Habrá quien valore el empate en el Santiago Bernabéu como una hazaña, un acontecimiento poco menos que épico, un resultado sobresaliente frente a un rival que no ha perdido un solo encuentro en casa durante esta temporada. El punto, sin embargo, tiene la forma de esas cajas de bombones suizos que, al abrirlas ansioso el glotón, no tiene nada en el fondo. La igualada dejó una profunda huella de insatisfacción, de trabajo a medio hacer. Otra cosa bien diferente es el juego que desplegó el equipo aragonés frente al, mientras no se demuestre lo contrario, mejor equipo del mundo. En ese sentido su comportamiento fue casi siempre mayor al de un rival que echó de menos a Ronaldo y a Raúl, lesionados, y que dosificó de salida a Helguera y a Figo.

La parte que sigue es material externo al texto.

Term: hyper IgM syndrome
Species: Homo sapiens
Database: DISEASES (Jensen lab), knowledge channel; confidence from 1 to 5
Description: A hyperimmunoglobin syndrome that is characterized by an immune system that fails to produce normal levels of the antibodies IgA, IgG and IgE but can produce normal or elevated levels of IgM.
Identifier: DOID:0080544
Synonyms: HIGM; hyper-IgM immunodeficiency syndrome; hyper-IgM immunodeficiency syndromes; hyper-IgM syndromes; immunodeficiency with hyper-IgM; immunodeficiency with hyper-IgM syndrome
Parent terms: is a hyperimmunoglobulin syndrome
Child terms with annotated genes: X-linked hyper IgM syndrome (1)

Genes annotated directly (1):
- CD40LG (CD40 ligand): confidence 5, MedlinePlus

El Real Zaragoza empató en el lugar más hostil del campeonato. La impresión es de que ganó por fútbol y de que perdió la ocasión de llevarse todo el botín por una irritante ingenuidad en ataque. Suyas fueron las mejores ocasiones, dos de ellas clamorosas, y las acciones de combinación alcanzaron instantes notables frente a un Madrid indiferente a su liderato, como si el encuentro no fuera con él, exponiendo un exagerado perfil de vedetismo vago. Tanto tiempo colgado de las estrellas no es saludable, y el conjunto de Víctor Muñoz le propuso un pulso en la tierra, donde más incómodo se sienten los blancos.

UN RIVAL MENTIROSO Lo terrible de este enemigo es que muchas veces miente como un bellaco aun sin saberlo. Está sesteando bajo la sombra de la amenaza del adversario y, de repente, lo tumba con un soplido de genialidad. Después, si le apetece, lo descuartiza y se lo merienda. Así marcó Portillo, en un despiste aéreo --por enésima vez-- de todo el sistema defensivo zaragocista. Le dieron un metro a Juanfran para que centrara y pareció que se le había concedido un continente.

No entró en la sala del psicoanalista el Real Zaragoza por ese golpe. Sereno, eficaz e inteligente, le pagó con la misma moneda cinco minutos después del tanto. Un córner botado por Cani fue a la cabeza de Toledo, quien picó la pelota abajo, inalcanzable para Casillas y Salgado, dos de los habituales salvadores del Madrid en este tipo de acciones. A esa hora (m.32), Movilla tenía más jerarquía que Zidane, Cuartero era insuperable para Solari, Milito descosía a Portillo, Galletti desenchufaba a Roberto Carlos y Villa movía a Pavón igual que a una peonza mareada. Casillas, no obstante, hacía yoga, igual que Láinez, ambos viviendo el choque con absoluta placidez.

Queiroz puso en escena a Figo para despertar al oso blanco, lento y nada inquietante. Savio había entrado por Dani tras el descanso, y Drulic ocupó el lugar de un Cani superado por el escenario. El Real Zaragoza, siempre girando alrededor de la órbita de Movilla y con Savio tocando la pelota como los ángeles, descolocó al Madrid, poco acostumbrado a que le traten con tanta insolencia. Cuartero, sensacional, y Galletti abrieron una agujero por la derecha. El argentino se coló en una ocasión en el área madridista, solo ante Casillas, con todo a favor. Una vieja escena que acabó como siempre: al Huesito , con Villa esperando el pase de la muerte, se le nubló la mente, y el portero le arrebató el balón. Poco después, Drulic repitió con mucho más criterio que su compañero, pero su lanzamiento se fue al poste. Mereció la victoria el Zaragoza aunque no se la ganó. Al menos que le sirva de lección para la final del miércoles, un partido prohibido para los inocentes.